WHAT THE TASK REQUIRES:
Look below for the line containing "Organism: Homo sapiens". Reproduce it and every line after it exactly, and nothing more.

Dataset entries:
# Breast_Dai05_50genes

Organism: Homo sapiens
Source: GeneSigDB
Tissue: Breast
Study organism: Human
Platform: Custom Oligo Array
Source paper: PMID 15899795, SuppTable31

SuppTable 3. List of reporter genes used in our classifier for the ?ER+  ER/age high? group.

Genes (46):
APOBEC3B, AURKA, AURKB, BIRC5, BLM, BTD, BUB1, CCNB2, CCNE2, CDC25A, CDC45, CDC6, CDCA3, CENPA, CENPM, CENPN, CENPU, DEPDC1B, DIAPH3, E2F1, ESPL1, FST, GINS2, GNG12, H2AZ1,
HJURP, KIF23, KIF2C, KPNA2, MAD2L1, NTN4, NUSAP1, ORC6, PKMYT1, PRC1, PSMD7, PTTG2, QSOX2, RACGAP1, RRM2, SNRPA1, TICRR, TK1, UBE2C, UBE2S, YWHAZ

RESPONSE TO THIS EXERCISE:
Organism: Homo sapiens
Source: GeneSigDB
Tissue: Breast
Study organism: Human
Platform: Custom Oligo Array
Source paper: PMID 15899795, SuppTable31

SuppTable 3. List of reporter genes used in our classifier for the ?ER+  ER/age high? group.

Genes (46):
APOBEC3B, AURKA, AURKB, BIRC5, BLM, BTD, BUB1, CCNB2, CCNE2, CDC25A, CDC45, CDC6, CDCA3, CENPA, CENPM, CENPN, CENPU, DEPDC1B, DIAPH3, E2F1, ESPL1, FST, GINS2, GNG12, H2AZ1,
HJURP, KIF23, KIF2C, KPNA2, MAD2L1, NTN4, NUSAP1, ORC6, PKMYT1, PRC1, PSMD7, PTTG2, QSOX2, RACGAP1, RRM2, SNRPA1, TICRR, TK1, UBE2C, UBE2S, YWHAZ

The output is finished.